[DATA TO PROCESS]

  MMAGJ_00590: mammalian cell entry protein [K02067]
  MMAGJ_00600: mammalian cell entry protein [K02067]
  MMAGJ_00610: virulence factor [K02067]
  MMAGJ_00620: ABC transporter permease [K02066]
  MMAGJ_00630: ABC transporter permease [K02066]
  MMAGJ_02790: peptide ABC transporter permease [K13890]
  oppC (MMAGJ_02800): ABC transporter permease [K13891]
  oppD (MMAGJ_02810): ABC transporter ATP-binding protein [K13892]
  MMAGJ_02830: hypothetical protein [K13889]
  MMAGJ_02950: ABC transporter ATP-binding protein [K18887]
  MMAGJ_03600: ABC transporter ATP-binding protein [K10112; EC 7.5.2.-]
  MMAGJ_03610: ABC transporter permease [K10238]
  MMAGJ_03620: ABC transporter permease [K10237]
  MMAGJ_03630: ABC transporter substrate-binding protein [K10236]
  MMAGJ_06560: glutamine ABC transporter ATP-binding protein [K10038; EC 7.4.2.1]
  MMAGJ_06570: glutamine ABC transporter permease [K10036, K10037]
  MMAGJ_08550: ABC transporter [K16785]
  MMAGJ_08950: nitrate ABC transporter substrate-binding protein [K15553]
  MMAGJ_08960: ABC transporter permease [K15554]
  ssuB_1 (MMAGJ_08970): aliphatic sulfonates import ATP-binding protein SsuB [K15555; EC 7.6.2.14]
  MMAGJ_09530: ABC transporter ATP-binding protein [K10112; EC 7.5.2.-]
  MMAGJ_09540: sugar ABC transporter permease [K10229]
  MMAGJ_09550: sugar ABC transporter permease [K10228]
  MMAGJ_09560: sugar ABC transporter substrate-binding protein [K10227]
  MMAGJ_10450: ABC transporter permease [K10440]
  MMAGJ_10460: ribose ABC transporter ATP-binding protein [K10441; EC 7.5.2.7]
  MMAGJ_10470: sugar ABC transporter substrate-binding protein [K10439]
  MMAGJ_11830: urea ABC transporter substrate-binding protein [K11959]
  pstB (MMAGJ_12630): phosphate import ATP-binding protein PstB [K02036; EC 7.3.2.1]
  pstA (MMAGJ_12640): phosphate transport system permease protein PstA [K02038]
  pstC (MMAGJ_12650): phosphate transport system permease protein [K02037]
  pstS (MMAGJ_12660): phosphate-binding protein PstS [K02040]
  MMAGJ_12840: virulence factor Mce family protein [K02067]
  MMAGJ_13540: sugar ABC transporter ATP-binding protein [K10112; EC 7.5.2.-]
  MMAGJ_13920: hypothetical protein [K15554]
  phnD (MMAGJ_14440): phosphate-import protein PhnD [K02044]
  phnC (MMAGJ_14450): phosphate-import ATP-binding protein PhnC [K02041; EC 7.3.2.2]
  phnE (MMAGJ_14460): phosphate-import permease protein PhnE [K02042]
  MMAGJ_15300: ABC transporter ATP-binding protein [K02010; EC 7.2.2.7]
  MMAGJ_15310: membrane protein [K02011]
  MMAGJ_15320: ABC transporter substrate-binding protein [K02012]
  MMAGJ_16210: amino acid ABC transporter substrate-binding protein [K01999]
  MMAGJ_16220: ABC transporter ATP-binding protein [K01996]
  MMAGJ_16230: ABC transporter ATP-binding protein [K01995]
  MMAGJ_16240: branched-chain amino acid ABC transporter permease [K01998]
  MMAGJ_16250: branched-chain amino acid ABC transporter permease [K01997]
  MMAGJ_16510: virulence factor Mce family protein [K02067]
  MMAGJ_17000: ABC transporter ATP-binding protein [K10441; EC 7.5.2.7]
  MMAGJ_17010: ribonucleotide-diphosphate reductase subunit alpha [K10440]
  MMAGJ_17020: sugar ABC transporter substrate-binding protein [K10439]
  MMAGJ_19110: putative ABC transporter, permease protein [K11082]
  MMAGJ_19120: 2-aminoethylphosphonate ABC transporter permease [K11083]
  MMAGJ_19130: putative ABC transporter, ATP-binding protein [K11084]
  MMAGJ_19140: putative ABC transporter, periplasmic protein [K11081]
  MMAGJ_20990: fluoroquinolones export permease Rv2686c/MT2760 [K16905]
  MMAGJ_21000: fluoroquinolones export permease protein [K16906]
Organism: Schrenkiella parvula
Source: MapMan bin assignment (PLAZA 5.0)

Genes assigned to this bin (9):
Sp5g28740, Sp7g04300, Sp5g25990, Sp1g35540, Sp3g16100, Sp1g20600, Sp2g12990, Sp5g25980, Sp5g21420

MapMan bin: Phytohormone action > abscisic acid > perception and signalling > receptor activities > recruitment factor (CAR)
Identifier: 11.1.2.1.2
Parent terms: is a Phytohormone action > abscisic acid > perception and signalling > receptor activities
One subsystem of 41447 (GEMsforTrophicLevels), a genome-scale metabolic model of Seriola dumerili: 19 reactions and 58 genes.

1. Hydrolysis of homocarnosine, EC 3.4.13.18, 3.4.13.20
   H2O + homocarnosine => 4-aminobutyrate + histidine  (cytosol)
   Genes: cndp2
   Evidence: PMID 2334521, 4026801

2. HMR_4428, EC 4.1.1.22, 4.1.1.28
   H+ + histidine => CO2 + histamine  (cytosol)
   Genes: hdc or ddc
   Evidence: PMID 11513473, 6778871

3. HMR_4429, EC 2.1.1.8
   histamine + SAM => H+ + N-methylhistamine + SAH  (cytosol)
   Genes: LOC111218535

4. HMR_4430, EC 1.4.3.4
   H2O + N-methylhistamine + O2 => H+ + H2O2 + methylimidazole-acetaldehyde + NH3  (cytosol)
   Genes: aoc1 or si:ch211-127i16.2 or maoa or aoc2

5. HMR_4431, EC 1.2.1.5
   H2O + methylimidazole-acetaldehyde + NAD+ => 2 H+ + methylimidazoleacetic acid + NADH  (cytosol)
   Genes: aldh9a1b or aldh1a3 or aldh3b4 or aldh3a2b or LOC111226283 or aldh3b1

6. HMR_8783, EC 1.4.3.6, 1.4.3.21, 1.4.3.22
   H2O + histamine + O2 => H+ + H2O2 + imidazole-4-acetaldehyde + NH3  (cytosol)
   Genes: aoc1 or aoc2

7. HMR_8784, EC 1.2.1.3
   H2O + imidazole-4-acetaldehyde + NAD+ => 2 H+ + imidazole-4-acetate + NADH  (cytosol)
   Genes: aldh7a1 or aldh9a1b or aldh2 or aldh3a2b or LOC111226283 or LOC111226286 or LOC111231960

8. HMR_4437, EC 4.3.1.3
   histidine => H+ + NH3 + urocanate  (cytosol)
   Genes: hal
   Evidence: PMID 9432011

9. HMR_4712, EC 4.2.1.49
   H2O + urocanate => 4-imidazolone-5-propanoate  (cytosol)
   Genes: uroc1
   Evidence: PMID 14702039

10. HMR_4660, EC 3.5.2.7
   4-imidazolone-5-propanoate + H2O => H+ + N-formimino-L-glutamate  (cytosol)
   Genes: amdhd1
   Evidence: PMID 13739526, 13914653

11. HMR_4658, EC 2.1.2.5
   5-formiminotetrahydrofolate + glutamate <=> H+ + N-formimino-L-glutamate + THF  (cytosol)
   Genes: ftcd
   Evidence: PMID 10773664, 13672973, 14697341, 15272307, 7050870, 9677387

12. HMR_5337, EC 2.5.1.-
   GSH + urocanate <=> S-[2-carboxy-1-(1H-imidazol-4-yl)ethyl]glutathione  (cytosol)
   Genes: ubiad1 or arid4b or tyw2 or dhdds or cox10
   Evidence: PMID 11669511

13. HMR_5336, EC 3.5.1.-
   2 H2O + S-[2-carboxy-1-(1H-imidazol-4-yl)ethyl]glutathione <=> glutamate + glycine + S-[2-carboxy-1-(1H-imidazol-4-yl)ethyl]-L-cysteine  (cytosol)
   Genes: sirt5 or sirt7 or macrod2 or LOC111236611 or sirt2 or naaa or sirt6 or macrod1 or LOC111233002 or sirt3 or acer3 or oard1 or LOC111231072 or ntan1 or ntaq1

14. HMR_5338, EC 2.3.1.199
   acetyl-CoA + S-[2-carboxy-1-(1H-imidazol-4-yl)ethyl]-L-cysteine => CoA + H+ + N-acetyl-S-[2-carboxy-1-(1H-imidazol-4-yl)ethyl]-L-cysteine  (cytosol)
   Genes: elovl7a or elovl6 or LOC111224204 or elovl1b or ENSSDUG00000007118 or LOC111220434 or elovl1a or elovl4b or elovl4a or elovl5
   Evidence: PMID 8898873, 11669511

15. HMR_5339, EC 3.5.1.-
   H2O + N-acetyl-S-[2-carboxy-1-(1H-imidazol-4-yl)ethyl]-L-cysteine <=> acetate + S-[2-carboxy-1-(1H-imidazol-4-yl)ethyl]-L-cysteine  (cytosol)
   Genes: sirt5 or sirt7 or macrod2 or LOC111236611 or sirt2 or naaa or sirt6 or macrod1 or LOC111233002 or sirt3 or acer3 or oard1 or LOC111231072 or ntan1 or ntaq1
   Evidence: PMID 11669511, 8898873

16. HMR_5340, EC 3.5.1.-
   H2O + S-[2-carboxy-1-(1H-imidazol-4-yl)ethyl]-L-cysteine => NH4+ + S-[2-carboxy-1-(1H-imidazol-4-yl)ethyl]-3-thiolactate  (cytosol)
   Genes: sirt5 or sirt7 or macrod2 or LOC111236611 or sirt2 or naaa or sirt6 or macrod1 or LOC111233002 or sirt3 or acer3 or oard1 or LOC111231072 or ntan1 or ntaq1
   Evidence: PMID 11669511

17. Formation of Methyl-Histidine, EC 2.1.1.-
   histidine + SAM <=> H+ + SAH + 3-Methylhistidine  (cytosol)
   Evidence: PMID 21962087

18. HMR_4426, EC 2.3.1.88
   acetylcarnosine + CoA + H+ <=> acetyl-CoA + carnosine  (cytosol)
   Genes: naa15a or naa15b or naa60 or naa30 or naa10 or naa20
   Evidence: PMID 9916263, 11390029, 1127438

19. HMR_8786, EC 1.2.1.4, 1.2.1.5
   H2O + imidazole-4-acetaldehyde + NAD+ => 2 H+ + imidazole-4-acetate + NADH  (mitochondria)
   Genes: aldh7a1 or aldh9a1b or aldh2 or aldh3a2b or LOC111226283

Genes: cndp2, naa15a, naa15b, naa60, naa30, naa10, naa20, hdc, ddc, LOC111218535, aoc1, si:ch211-127i16.2, maoa, aoc2, aldh9a1b, aldh1a3, aldh3b4, aldh3a2b, LOC111226283, aldh3b1, hal, ftcd, amdhd1, uroc1, sirt5, sirt7, macrod2, LOC111236611, sirt2, naaa, sirt6, macrod1, LOC111233002, sirt3, acer3, oard1, LOC111231072, ntan1, ntaq1, ubiad1, arid4b, tyw2, dhdds, cox10, elovl7a, elovl6, LOC111224204, elovl1b, ENSSDUG00000007118, LOC111220434, elovl1a, elovl4b, elovl4a, elovl5, aldh7a1, aldh2, LOC111226286, LOC111231960

Subsystem: Histidine metabolism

[WHAT IS NEEDED]
Could you please retype the lines from the start of the data through the line with "MMAGJ_02790: peptide ABC", both included, and nothing else?

[THE COMPLETED TASK]
  MMAGJ_00590: mammalian cell entry protein [K02067]
  MMAGJ_00600: mammalian cell entry protein [K02067]
  MMAGJ_00610: virulence factor [K02067]
  MMAGJ_00620: ABC transporter permease [K02066]
  MMAGJ_00630: ABC transporter permease [K02066]
  MMAGJ_02790: peptide ABC transporter permease [K13890]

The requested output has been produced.